9e conférence des stages

Publié le 2 février 2024
9e conférence des stages
Partager l'article avec votre réseau

9e conférence nationale des stages et autres actions de professionnalisation

L’impact des grandes transitions sur la professionnalisation des étudiants

 

Ce mardi 30 janvier 2024 se tenait à l’Académie du Climat, Paris, la 9e conférence nationale des stages et autres actions de professionnalisation, organisée par l’Association des Villes Universitaires de France (AVUF) avec la Conférence des grandes écoles (CGE), la Conférence des Directeurs des Ecoles Françaises d’Ingénieurs (CDEFI) et France Universités, en partenariat avec Universités & Territoires. 130 acteurs de l’insertion professionnelle, ainsi que de nombreux intervenants, étaient réunis pour échanger autour du thème de cette nouvelle édition : l’impact des grandes transitions sur la professionnalisation des étudiants.

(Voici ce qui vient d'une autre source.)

Paper: PMC8711668
Gene lists read by software from the paper's tables and supplementary files (Rummagene). Names were converted to human gene symbols, whatever the organism studied; row order is not kept.

Column: sj-xlsx-2-pul-10.1177_20458940211031109.xlsx-Pivot_table-Unnamed_2; sj-xlsx-2-pul-10.1177_20458940211031109.xlsx-NetworKIN_prediction-Target_Name; sj-xlsx-2-pul-10.1177_20458940211031109.xlsx-Sheet2-Target_Name
Caption: sj-xlsx-2-pul-10.1177_20458940211031109 - Supplemental material for Phosphoproteomic analysis of lung tissue from patients with pulmonary arterial hypertension  Click here for additional data file
Genes (712): CLN3, MYLK, PGK1, ARHGAP31, TPR, ITSN2, TMX1, DTNA, XPC, SYNE1, NF1, CGN, RAD23A, EPB41, LIMCH1, SORBS2, GOLIM4, RBM12B, AKAP11, NCK1, EPG5, MARK3, ZNF185, ARHGAP12, TCOF1, PARD3B, MPHOSPH8, URI1, RPLP2, STT3B, PLEKHO2, SHROOM2, ENTR1, RRAD, REEP3, TBX2, MTFR1L, LCP1, MYL12B, OCLN, SIPA1L3, DPYSL2, RTN4, SSRP1, BCKDHA, ARHGEF6, BAIAP2L2, CCDC85A, PRKCA, BPTF, MTOR, WDR55, MYEF2, RIF1, PKP3, CLDN18, BCAM, COL1A2, PPHLN1, PPP1R13B, ZNF592, MLLT6, LIMA1, TTLL12, HID1, EDC4, MAST4, BNIP3L, C2CD5, SNX17, FARP1, INPP5D, RNF214, TJP2, TERF2IP, SENP7, PITPNM2, ROCK2, PPP1R12A, REPS1, NES, DEK, BCR, SH2D4A, YY1, EIF3C, SNTB1, ABCA3, LSM14A, CSRP1, PPP2R5D, RASAL3, PHACTR4, UNC5B, SNX3, TMBIM1, MACROH2A1, SLC16A1, SLC43A2, SNX1, PRKAR2B, LRRFIP2, VIPAS39, GCN1, PRKD1, STOM, WBP11, NCAPG, PHRF1, CTNNA1, EPS15L1, NOP56, NRDC, NHERF1, ARHGAP21, NEXN, RTKN2, HNRNPC, ARMC10, DOCK6, PARD3, NUP214, YTHDC1, PRP4K, FKBP15, HMGCS1, PRKCD, TMCC1, MAP7D1, CD74, TBC1D15, KANK3, DKC1, PAK4, KNG1, BAG3, PTPN12, PRKAR2A, CRTC2, RAN, NDRG1, LMNA, RSL1D1, ZYX, PHACTR2, PLEKHA2, SPTA1, UBR4, SPN, RRBP1, MINK1, CDS2, TNS3, SERPINA10, CLTA, KCTD12, INTS10, NIBAN1, MLPH, PHC3, ESAM, DYRK1A, SCEL, SNTB2, EIF4G1, ACIN1, SYAP1, GIT1, SF3B1, STXBP5, SLC26A2, PKD2, TRPC6, PDS5B, PLD1, EIF5B, EBAG9, SHROOM3, SLC9A1, ENSA, LMOD1, CENPA, IL16, MVP, LGALSL, JCAD, TOM1, TNC, HDGF, SH3GL1, AAK1, CANX, PABIR1, ARFGEF1, SPATA18, ADD1, ESYT2, MIDEAS, SYNE2, PDHA1, TAGLN, ZNRF2, PTPN13, GYPC, ANKS1A, ZC3HAV1, PDLIM3, TCF12, FIP1L1, RADIL, ANK3, F11R, VSIR, AP1M1, NAP1L4, FLNA, ARID3A, PNN, TRA2A, SPECC1L, SRRM1, ZC3HC1, SAFB, TGFBR2, HOMER3, LARP1, KANK2, FASN, PTPRB, GRAP2, WIPF1, SLC41A3, THSD1, MAP3K7, HACD3, EEF1D, DMXL1, RAB7A, MYCBP2, RANBP2, TJP3, EPS8, ASAP1, GOLGA5, MATR3, DAB1, NPTN, RSF1, TNRC6C, ASAP2, IRAG1, GATAD2A, EVL, PRPSAP2, UTRN, HP1BP3, ALYREF, DVL3, DAP, TAB3, TOMM70, LASP1, AOAH, TMPO, HNRNPUL1, CHAMP1, CAMSAP2, MYO9B, HERC1, RAPGEF6, TGFB1I1, HINT1, SSH3, NCOR2, DNM1L, LMO7, RBMX, PSD4, C1orf116, HSPH1, IRS2, IGF2R, SYTL4, RASGRP2, PACSIN3, SVIL, MAPK3, SAMHD1, DYNC1H1, PGAM1, NOLC1, CCNY, CCAR2, RASAL2, CD2AP, IRF3, NUFIP2, ARRB1, PRDM2, TOX4, ACE, PRKACA, STX7, TP53I11, DNAJC11, PDLIM4, IKZF3, EEF1G, ZFP36L2, CAT, CEP170, ITPR3, NFIA, TRIM28, ARHGEF17, RASIP1, PBRM1, CAVIN1, AHSG, ARHGEF2, PRPSAP1, RSRC2, RETREG3, PRAM1, LTBP2, CAVIN2, ANKRD13D, G3BP1, MACF1, NKX2-1, KANK4, CYBA, SCAF1, ALKBH5, DOCK9, WDR44, STK10, FAT1, NDRG2, EIF4B, VIM, ARFIP1, PHLDB2, SNRNP200, CCDC88B, ZNF436, ANK1, NCF1, MARF1, EIF4G3, THUMPD1, SRSF1, SH3D19, BRWD1, CNOT12, MAP1B, LRRFIP1, INF2, HMGN3, LAD1, RAB11FIP1, GAPDH, SERBP1, MUC1, CAMK2D, HLA-A, EPB41L1, ZBTB7A, HSPA12B, CRTC3, GOLGA4, RBM7, KHDRBS1, VCAN, ZNF362, ITIH2, MYH9, HMOX1, DBNL, AQP4, CYBRD1, VCL, ALB, ACACA, CIZ1, SEC24B, FBLN2, TMEM100, EEF2, SAMD4B, ARHGAP25, VPS26B, TMEM163, MYO18A, H1-2, PRCC, SPARCL1, DDX21, CAST, FILIP1L, PLXNC1, DMTN, WARS1, TOR1AIP1, AKT1S1, AKAP12, ARHGEF26, COBLL1, DENND1A, TBC1D22A, TTR, SHANK3, ABLIM1, PDLIM2, ITGA4, LARP7, AFAP1L1, MARK2, NUCB1, PFKFB2, DAPK2, TRAFD1, DOCK8, WNK1, HNRNPM, NUP98, VAMP3, HSP90AB1, TTN, FTH1, DTX3L, PPIG, OSBPL3, TP53BP1, PXN, UBAP2L, ARAP1, MPRIP, GLUL, KIAA1217, SLC20A2, SLK, CDK18, DYNC1LI1, DDI2, ERF, ARHGAP17, PALLD, H4C8, CDC42EP4, RCSD1, LCP2, PSIP1, LTBP1, LSP1, ILK, TACC2, TNIK, SNAP23, SLC12A7, CENPC, SP110, EPRS1, CDH9, CCNL2, S100A9, CDC42EP1, PDAP1, HACE1, SORBS1, YBX1, SCAMP3, PGM5, PIGR, SNX12, FN1, MRC2, FGA, SQSTM1, SPTBN1, NIPBL, BNIP2, CAV2, ACSS2, HSPG2, TOP2B, MCM3, PLEC, SORBS3, SZRD1, RAP1GAP, COBL, PDCD4, PGM1, TRAPPC10, PRPF40A, RAPH1, CCDC6, HBA2, SPTAN1, SUPT5H, CTNND1, NGFR, MCAM, STK3, EHBP1L1, KAT7, AHNAK2, PHF2, TLN1, RNPEP, CDK17, PURA, NFIB, GAPVD1, EMD, TGOLN2, PCYT1A, THRAP3, CD2BP2, PTPRC, MME, NUCKS1, PRKAA1, EHD2, ARHGAP9, FNBP1, HNRNPU, PTK2, ETV6, NAV1, YAP1, DNAJC5, CCNL1, ABI1, SH3KBP1, SYNPO2, CTNNB1, CYS1, MAPK14, NKD1, TJP1, SLCO3A1, SIK3, SPAG1, SH3BP1, NME9, PRKD2, SRSF2, GRIN2A, LCORL, CLIC6, CARHSP1, TNS2, PPFIBP1, PEAK1, NUP50, KPNA4, ZNF574, PCDH1, DOK3, ZMYND8, ZFP36L1, UBE2O, PKM, RPS6, DGKZ, MAVS, HTATSF1, PRKRA, USP10, ABLIM3, RAI14, IRS1, N4BP1, SRRM2, GFPT1, C11orf58, NCOR1, PHIP, GYPB, ARFGEF2, BYSL, RPS6KA1, POLR1F, RTN1, PACSIN2, TRIP10, PHLDB1, MAPKAP1, RALGAPA1, RYR1, CDS1, GAB1, USO1, SLC4A1, CALD1, ARFGAP2, HMGB1, ARHGEF10, CDK12, MFAP1, HBB, SLC44A2, LRRK2, CPSF7, TCEA3, AQP1, ATL1, NSUN2, FAM177A1, OSBP, FOXK1, CLINT1, ROCK1, HOXA5, DOCK11, HCLS1, ZFP91, ZC3H13, KIF13A, CADM1, RBM15, RBM14, MXRA7, SF3A1, NUMA1, RRAGC, PURB, TRIOBP, HORMAD1, BCL9L, ARHGAP45, LUZP1, LAT2, PPFIA1, FTL, PALM3, SMN1, CTTN, NIBAN2, APBB1IP, WAPL, MAPRE1, EML4, BCAS3, CROCC, LIMD1, HDAC2, NPM1, THOC5, AKAP13, STRIP1, JPH2, MAP1A, ZBTB48, LAS1L, CPSF6, OSBPL11, QRICH1, RGCC, PRICKLE2, RIPOR1, CLEC14A, SRSF7, C7, PML, PPP1R12B, PGRMC1, GBF1, EIF4G2, MAP1S, ANXA2, HIC1, BAG6, GAS7, ACVRL1, HSPB6, BRAF, AHNAK, EVI2B, ITPRID2, PRKAB2, IFI16, VAMP8, HNRNPUL2, SYNPO, CASKIN2, PPP1R14A, TNS1, ZC3H11A, ZRANB2, MAP4, RASSF2, PALMD, FNBP1L, ERICH3, CORO7, SEC22B, TJAP1, GPATCH8, SF1, RBM12, PKP4, MARCKS, LRRC8A, CCNH, C17orf75, TUSC2, EPB41L2, BCLAF1, KPNA3

Column: sj-xlsx-2-pul-10.1177_20458940211031109.xlsx-NetworKIN_prediction-Kinase
Caption: sj-xlsx-2-pul-10.1177_20458940211031109 - Supplemental material for Phosphoproteomic analysis of lung tissue from patients with pulmonary arterial hypertension  Click here for additional data file
Genes (104): TNIK, PRKDC, PAK5, CDK6, CILK1, CDK4, MAPK11, GRK6, CLK2, CDK1, CDK3, EIF2AK2, CAMK2A, GRK2, ITK, ATR, MAPK10, IGF1R, MAP2K7, NEK1, BCKDK, MAPK13, MAP2K4, PRKCA, RPS6KA2, PDK1, MINK1, PKD1, BTK, MST1, CAMK2B, MOK, CLK1, MAP2K6, RPS6KA3, PRKAA1, STK3, PRKAA2, EGFR, HIPK1, FLT1, NRK, PAK2, NEK3, PRKCB, CLK4, MAPK9, STK24, GRK7, MAPK14, CAMK4, HCK, PAK6, DAPK3, STK26, PRKCG, BLK, MAPK8, NEK2, GRK3, PAK4, NTRK2, CSNK1G1, YES1, MAPK3, PKD2, MAP2K3, TTK, CLK3, GRK4, HIPK2, DAPK1, PDK2, STK25, NLK, MAP2K5, MAP2K1, RPS6KB2, MAK, DAPK2, TLK2, CDK2, GRK5, MAP4K4, ROCK2, CDK5, SGK3, PAK1, CDK7, ATM, MAPK12, MAPK7, PAK3, SGK1, NEK4, ROCK1, GRK1, MAPK1, SLK, TLK1, MAP2K2, ACTR2, STK10, STK11

Column: sj-xlsx-2-pul-10.1177_20458940211031109.xlsx-NetworKIN_prediction-Kinase_Name; sj-xlsx-2-pul-10.1177_20458940211031109.xlsx-Sheet2-Kinase_Name
Caption: sj-xlsx-2-pul-10.1177_20458940211031109 - Supplemental material for Phosphoproteomic analysis of lung tissue from patients with pulmonary arterial hypertension  Click here for additional data file
Genes (157): MAPK11, KIT, NEK1, TGFBR2, BTK, CDK4, CHUK, CDC42BPA, PAK3, SRC, MAP2K4, PDK4, YES1, ERBB4, DMPK, CSNK1G2, MAK, RPS6KA1, NRK, PRKD3, CLK4, CDK5, MAP2K2, BCKDK, TLK2, EPHB2, CAMK2B, MAP2K6, MAPK8, GRK4, STK10, MAP2K1, FLT1, CAMK4, SLK, CLK2, PIM1, PRKCI, GSK3B, PRKCE, CDK2, ACVR2B, PRKACB, AKT3, GRK6, CAMK2G, PDK3, GSK3A, HCK, PDK2, CSNK2A2, PRKACG, STK24, EIF2AK2, ACVR2A, MAP2K5, CDK6, MAPK3, INSR, PRKCH, CDK1, CSNK1A1, MAPK9, BLK, PAK2, PRKAA1, RPS6KB2, RPS6KB1, CSNK1A1L, PRKCA, FYN, CSNK1G1, ITK, CAMK2D, LCK, NLK, GRK3, CSNK1G3, CAMK1D, PRKDC, MET, MAPK10, AKT2, NEK4, GRK1, HIPK1, ATM, TLK1, TTK, MAPK1, EGFR, CLK1, AURKA, MAPK13, PRKD1, AKT1, ABL1, MAPK14, PDK1, PRKACA, PRKAA2, PRKG1, SGK3, DAPK2, NEK2, NTRK2, ATR, GRK7, PRKG2, PRKD2, MAP2K7, GRK2, IGF1R, PAK1, CSNK2A1, PAK5, CAMK1, STK4, TNIK, STK11, MAP4K4, PRKCZ, MINK1, CLK3, LYN, CSNK1D, PAK4, MAP2K3, PAK6, CDK3, MAPK7, CDK7, HIPK2, PRKCG, RPS6KA3, PIM3, PRKCB, ERBB3, DAPK1, DAPK3, NEK3, SGK1, ROCK1, STK25, ROCK2, CSNK1E, STK3, ERBB2, PIM2, MAPK12, FGR, CAMK2A, GRK5, PRKCD, CILK1, PRKCQ, IKBKB

Column: sj-xlsx-2-pul-10.1177_20458940211031109.xlsx-Sheet2-Kinase
Caption: sj-xlsx-2-pul-10.1177_20458940211031109 - Supplemental material for Phosphoproteomic analysis of lung tissue from patients with pulmonary arterial hypertension  Click here for additional data file
Genes (103): NEK3, GRK1, ATR, CDK6, PAK6, MAP2K2, PKD2, YES1, TTK, MAK, MAP2K1, NRK, STK11, SLK, MAP2K5, MAP2K3, ROCK1, CDK3, PRKCA, TLK1, GRK6, NEK4, MAP2K6, BLK, CILK1, DAPK3, MAP2K7, DAPK1, RPS6KA3, PKD1, MAPK14, HIPK2, ATM, ACTR2, BTK, MAPK1, STK25, PRKAA2, CDK4, PAK3, NEK1, MAPK12, IGF1R, CLK3, MAPK9, MST1, SGK3, GRK5, SGK1, CSNK1G1, CDK7, ITK, PAK4, MAP4K4, CDK1, CAMK2B, MAP2K4, FLT1, STK26, PDK2, CAMK4, MAPK13, MAPK7, RPS6KA2, STK10, MAPK8, MINK1, TLK2, MOK, MAPK11, GRK7, CAMK2A, HIPK1, HCK, CDK2, CLK4, PRKCB, PAK1, CLK2, GRK4, CDK5, GRK2, PAK5, STK3, DAPK2, TNIK, PRKDC, RPS6KB2, NLK, BCKDK, PRKAA1, PRKCG, GRK3, EIF2AK2, STK24, NEK2, MAPK3, CLK1, PAK2, NTRK2, EGFR, ROCK2, MAPK10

Marie-Christine LEMARDELEY, adjointe à la maire de Paris en charge de l’Enseignement supérieur, de la recherche et de la vie étudiante, a introduit cette journée avec un constat : « On assiste aujourd’hui à un déplacement des jeunes diplômés vers les métiers et secteurs dits de rupture » et de poursuivre : 

« l’ESR doit s’en saisir et inclure l’initiation aux questions d’urgence climatique afin de permettre à tous de bâtir des compétences pour innover dans les métiers à impact ».

Pierre LAMBLIN, directeur de l’Observatoire de l’APEC sur l’impact des transitions et nouvelles compétences, interrogeait les nouvelles trajectoires professionnelles induites par les grandes transitions. Il a rappelé que, malgré la conjoncture actuelle, compliquée et incertaine, et la faible croissance économique Française en 2023 qui devrait se poursuivre en 2024, le recrutement des cadres se maintient, mieux, il évolue.

En effet, les entreprises se réinventent dans leurs pratiques de recrutement, de management et de fidélisation des cadres jeunes diplômés, lesquels réclament de meilleures conditions de travail et, depuis la crise du covid, un équilibre vie personnelle / vie professionnelle plus concret.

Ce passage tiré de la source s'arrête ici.